High Internal Resistance
Another battery requirement with today’s complex mobile handsets is low internal resistance. Today’s bursty digital transmissions load the battery with short, heavy current spikes, which can easily reach 1.5 W to 2 W for Wi-Fi and LTE PAs when they are transmitting a burst.
The internal resistance of the battery results in a temporary but significant voltage drop at the battery terminal when this extra current is drawn, which can cause problems for other components in the system. Internal resistance generally rises as the battery charge is depleted, causing a greater and greater voltage drop during the bursts of high current. Finally, the voltage drop will trigger a “low battery”indication, forcing the handset to shut down, even though the battery may have significant charge capacity remaining.
To further complicate matters, the effect of low terminal voltages and high internal resistance is cumulative. As the terminal voltage of the new batteries decreases, the current demanded by the dc-dc converters will increase proportionately, leading to higher current spikes.

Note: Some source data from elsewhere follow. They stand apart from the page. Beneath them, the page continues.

- BacteroidIII_cpd00061 + BacteroidIII_cpd00037 ⇌ BacteroidIII_cpd00009 + BacteroidIII_cpd02820 in the cytosol. UDP-N-acetylglucosamine 1-carboxyvinyltransferase, encoded by BacteroidIII_smc02305.
- BacteroidIII_cpd00001 + BacteroidIII_cpd00061 + BacteroidIII_cpdEPSi10 ⇌ BacteroidIII_cpd00067 + BacteroidIII_cpd00009 + BacteroidIII_cpdEPSi11 in the cytosol. EPS1 Pyruvyltransferase, encoded by BacteroidIII_smb20949.
- BacteroidIII_cpd00067 + BacteroidIII_cpd00031 + BacteroidIII_cpd00485 ⇌ BacteroidIII_cpd00009 + BacteroidIII_cpd00083 in the cytosol. Mannose-1-phosphate guanylyltransferase, encoded by BacteroidIII_smb21082.
- BacteroidIII_cpd02882 + BacteroidIII_cpd11225 ⇌ BacteroidIII_cpd00067 + 2 BacteroidIII_cpd00001 + BacteroidIII_cpd00009 + BacteroidIII_cpd02656 in the cytosol. 6,7-dimethyl-8-ribityllumazine synthase, encoded by BacteroidIII_smc01609 or BacteroidIII_smc01777.
- BacteroidIII_cpd00001 + BacteroidIII_cpd00809 → BacteroidIII_cpd00009 + BacteroidIII_cpd00161 in the cytosol. Threonine synthase, encoded by BacteroidIII_smc00077.
- BacteroidIII_cpd00001 + BacteroidIII_cpdRIB1P ⇌ BacteroidIII_cpd00009 + BacteroidIII_cpd00258 in the cytosol. D-ribulose 1-phosphate phosphatase, encoded by BacteroidIII_smc01617.
- BacteroidIII_cpd00001 + BacteroidIII_cpd00294 ⇌ BacteroidIII_cpd00009 + BacteroidIII_cpd00438 in the cytosol. dAMP phosphatase, encoded by BacteroidIII_smc04018 and BacteroidIII_smc02063.
- BacteroidIII_cpd00009 + BacteroidIII_cpd03279 ⇌ BacteroidIII_cpd00509 + BacteroidIII_cpd00226 in the cytosol. Deoxyinosine ribosyltransferase, encoded by BacteroidIII_smc04123.
- BacteroidIII_cpd00001 + BacteroidIII_cpd00003 + BacteroidIII_cpd00226 ⇌ BacteroidIII_cpd00067 + BacteroidIII_cpd00004 + BacteroidIII_cpd00309 in the cytosol. Hypoxanthine dehydrogenase, encoded by (BacteroidIII_smb21286 or BacteroidIII_smb21011) and (BacteroidIII_smb21287 or BacteroidIII_smb20846).
- BacteroidIII_cpd00004 + BacteroidIII_cpd08301 → BacteroidIII_cpd00001 + BacteroidIII_cpd00003 + BacteroidIII_cpd08615 in the cytosol. MECDPDH, encoded by BacteroidIII_smc03888.
- BacteroidIII_cpd00001 + BacteroidIII_cpd01775 → BacteroidIII_cpd00067 + BacteroidIII_cpd00012 + BacteroidIII_cpd01777 in the cytosol. Phosphoribosyl-ATP pyrophosphatase, encoded by BacteroidIII_smc02568.
- BacteroidIII_cpd00067 + BacteroidIII_cpd00002 + BacteroidIII_cpd00029 ⇌ BacteroidIII_cpd00012 + BacteroidIII_cpd03566 in the cytosol. Acetyl-CoA ligase - 1, encoded by BacteroidIII_smc04093.
- BacteroidIII_cpd00001 + BacteroidIII_cpd00002 + BacteroidIII_cpd00038 + BacteroidIII_cpd00048 ⇌ BacteroidIII_cpd00009 + BacteroidIII_cpd00012 + BacteroidIII_cpd00031 + BacteroidIII_cpd00193b in the cytosol. Sulfate adenyltransferase for Nod Factor, encoded by BacteroidIII_sma0855 or BacteroidIII_smb21223.
- BacteroidIII_cpd00009 + BacteroidIII_cpd00438 ⇌ BacteroidIII_cpd00509 + BacteroidIII_cpd00128 in the cytosol. Deoxyadenosine ribosyltransferase, encoded by BacteroidIII_smc04123.
- BacteroidIII_cpd00067 + BacteroidIII_cpd00001 + BacteroidIII_cpd00128 → BacteroidIII_cpd00013 + BacteroidIII_cpd00226 in the cytosol. Adenine deaminase, encoded by BacteroidIII_sma1718 or BacteroidIII_smc01533 or BacteroidIII_smb21278 or BacteroidIII_sma1715.
- BacteroidIII_cpd00002 + BacteroidIII_cpd00023 + BacteroidIII_cpd00013 → BacteroidIII_cpd00067 + BacteroidIII_cpd00009 + BacteroidIII_cpd00008 + BacteroidIII_cpd00053 in the cytosol. Glutamine synthetase, encoded by BacteroidIII_smc00948 or BacteroidIII_smb20745.
- BacteroidIII_cpd00009 + BacteroidIII_cpd00182 ⇌ BacteroidIII_cpd00475 + BacteroidIII_cpd00128 in the cytosol. Adenosine ribosyltransferase, encoded by BacteroidIII_smc04123.
- BacteroidIII_cpd00103 + BacteroidIII_cpd00128 → BacteroidIII_cpd00012 + BacteroidIII_cpd00018 in the cytosol. AMP phosphoribosyltransferase, encoded by BacteroidIII_smc02698.
- BacteroidIII_cpd00001 [cytosol] + BacteroidIII_cpd00012 [cytosol] → 2 BacteroidIII_cpd00009 [cytosol] + BacteroidIII_cpd00067 [compartment p]. pyrophosphate-energized proton pump, encoded by BacteroidIII_smc01780.
- BacteroidIII_cpd00009 + BacteroidIII_cpd00246 ⇌ BacteroidIII_cpd00475 + BacteroidIII_cpd00226 in the cytosol. Inosine ribosyltransferase, encoded by BacteroidIII_smc04123.
- BacteroidIII_cpd00103 + BacteroidIII_cpd00226 → BacteroidIII_cpd00012 + BacteroidIII_cpd00114 in the cytosol. IMP pyrophosphate phosphoribosyltransferase, encoded by BacteroidIII_smc00719.
- BacteroidIII_cpd00072 + BacteroidIII_cpd00012 ⇌ BacteroidIII_cpd00067 + BacteroidIII_cpd00009 + BacteroidIII_cpd00290 in the cytosol. Pyrophosphate D fructose 6 phosphate 1 phosphotransferase, encoded by BacteroidIII_smc01852.
- BacteroidIII_cpd00009 + BacteroidIII_cpd00277 ⇌ BacteroidIII_cpd00509 + BacteroidIII_cpd00207 in the cytosol. Deoxyguanosine ribosyltransferase, encoded by BacteroidIII_smc04123.
- BacteroidIII_cpd00067 + BacteroidIII_cpd00001 + BacteroidIII_cpd00207 → BacteroidIII_cpd00013 + BacteroidIII_cpd00309 in the cytosol. Guanine deaminase, encoded by BacteroidIII_smb20849 or BacteroidIII_smb21293.
- BacteroidIII_cpd00013 + BacteroidIII_cpd00216 → BacteroidIII_cpd00067 + BacteroidIII_cpd00001 + BacteroidIII_cpd00020 + BacteroidIII_cpd00093 in the cytosol. Anthranilate synthase, encoded by BacteroidIII_smc02725.
- BacteroidIII_cpd00001 + BacteroidIII_cpd01777 ⇌ BacteroidIII_cpd02979 in the cytosol. Phosphoribosyl-AMP cyclohydrolase, encoded by BacteroidIII_smc01004.
- BacteroidIII_cpd02979 ⇌ BacteroidIII_cpd02991 in the cytosol. Phosphoribosylformimino-5-aminoimidazole carboxamide ribotide isomerase, encoded by BacteroidIII_smc02570.
- BacteroidIII_cpd00053 + BacteroidIII_cpd02991 → BacteroidIII_cpd00067 + BacteroidIII_cpd00023 + BacteroidIII_cpd02843 + BacteroidIII_cpd02851 in the cytosol. imidazole glycerol phosphate, encoded by BacteroidIII_smc02569 and BacteroidIII_smc02572.
- BacteroidIII_cpd00024 + BacteroidIII_cpd00738 ⇌ BacteroidIII_cpd02069 + BacteroidIII_cpd00023 in the cytosol. Phosphoserine aminotransferase, encoded by BacteroidIII_smc00640.
- BacteroidIII_cpd00022 + BacteroidIII_cpd00023 → BacteroidIII_cpd00067 + BacteroidIII_cpd00010 + BacteroidIII_cpd00477 in the cytosol. L-glutamate N-acetyltransferase, encoded by BacteroidIII_Unknown_1.
- BacteroidIII_cpd00002 + BacteroidIII_cpd00010 + BacteroidIII_cpd00214 → BacteroidIII_cpd00012 + BacteroidIII_cpd00018 + BacteroidIII_cpd00134 in the cytosol. Hexadecanate CoA ligase, encoded by BacteroidIII_smc02162.
- BacteroidIII_cpd00067 [cytosol] + BacteroidIII_cpd00012 [cytosol] → BacteroidIII_cpd00067 [compartment p] + BacteroidIII_cpd00012 [extracellular space]. biphosphate ABC transporter permease protein, encoded by BacteroidIII_smc00827 or BacteroidIII_smc02861.
- 0.25 NoduleIII_ATP [C] + BacteroidIII_cpd00012 [extracellular space] → 0.25 NoduleIII_PROTON [C] + 0.25 NoduleIII_Pi [C] + 0.25 NoduleIII_ADP [C] + NoduleIII_PPI [C]. EXCT rev MNXM11, no gene assigned.
- 3 NoduleIII_PROTON [M] + NoduleIII_PPI [M] ⇌ 3 NoduleIII_PROTON [C] + NoduleIII_PPI [C]. TMC PPI, no gene assigned.
- 2 NoduleIII_PROTON [compartment X] + NoduleIII_PPI [compartment X] ⇌ 2 NoduleIII_PROTON [C] + NoduleIII_PPI [C]. TXC PPi, no gene assigned.
- NoduleIII_OXALACETIC_ACID + NoduleIII_PPI → NoduleIII_Pi + NoduleIII_CARBON-DIOXIDE + NoduleIII_PHOSPHO-ENOL-PYRUVATE in the C. phosphoenolpyruvate carboxykinase (diphosphate), encoded by NoduleIII_MtrunA17Chr1g0148101 or NoduleIII_MtrunA17Chr7g0238121 or NoduleIII_MtrunA17Chr3g0141011 or NoduleIII_MtrunA17Chr2g0315891 or NoduleIII_MtrunA17Chr8g0366821 or NoduleIII_MtrunA17Chr4g0041131 or NoduleIII_MtrunA17Chr1g0198921 or NoduleIII_MtrunA17Chr8g0360571 or NoduleIII_MtrunA17Chr0c01g0489521 or NoduleIII_MtrunA17Chr2g0325821 or NoduleIII_MtrunA17Chr5g0411471.
- NoduleIII_CARBON-DIOXIDE [C] ⇌ NoduleIII_CARBON-DIOXIDE [R]. TCR CO2, no gene assigned.
- NoduleIII_CARBON-DIOXIDE [H] ⇌ NoduleIII_CARBON-DIOXIDE [C]. THC CO2, no gene assigned.
- NoduleIII_CARBON-DIOXIDE [M] ⇌ NoduleIII_CARBON-DIOXIDE [C]. TMC CO2, no gene assigned.
- NoduleIII_CARBON-DIOXIDE [compartment X] ⇌ NoduleIII_CARBON-DIOXIDE [C]. TXC CO2, no gene assigned.
- NoduleIII_PROTON + NoduleIII_D-METHYL-MALONYL-COA ⇌ NoduleIII_CARBON-DIOXIDE + NoduleIII_PROPIONYL-COA in the C. methylmalonyl-CoA decarboxylase, encoded by NoduleIII_MtrunA17Chr3g0080991.
- NoduleIII_CARBON-DIOXIDE [C] → BacteroidIII_cpd00011 [extracellular space]. EXCT for MNXM13, no gene assigned.
- BacteroidIII_cpd00011 [extracellular space] ⇌ BacteroidIII_cpd00011 [cytosol]. CO2 (carbon dioxide) transport via diffusion, encoded by BacteroidIII_Spontaneous_5.
- BacteroidIII_cpd00067 + BacteroidIII_cpd00070 ⇌ BacteroidIII_cpd00011 + BacteroidIII_cpd00022 in the cytosol. Malonyl-CoA carboxy-lyase, encoded by BacteroidIII_sma0151.
- BacteroidIII_cpd00001 + BacteroidIII_cpd00011 + BacteroidIII_cpd00871 ⇌ 2 BacteroidIII_cpd00067 + 2 BacteroidIII_cpd00169 in the cytosol. 3-phospho-D-glycerate carboxy-lyase, encoded by BacteroidIII_smb20197 and BacteroidIII_smb20198.
- BacteroidIII_cpd00067 + BacteroidIII_cpd00056 + BacteroidIII_cpd00024 → BacteroidIII_cpd00011 + BacteroidIII_cpd03189 in the cytosol. 2-oxoglutarate dehydrogenase E1 component   reaction 1, encoded by BacteroidIII_smc02482.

One of the main culprits in the peak current problem is the RF PA. With the improved efficiency of ET PAs, an ET-equipped system can reduce this peak current spike (and hence the voltage drop) by around 30%, significantly extending the useful life of the battery. This helps by ensuring that the maximum battery capacity can be utilized, even when internal resistance is high.
Innovating To Keep Up
ET is set to become a mainstream feature of mobile handsets from 2014, primarily as an energy efficiency and RF performance boosting technology. But it also gives phone designers other benefits to their power supply architecture, such as independence from battery supply voltage and reduced peak current spikes. These advantages can help enable the adoption of newer battery chemistries offering even higher energy densities than today’s Li-ion.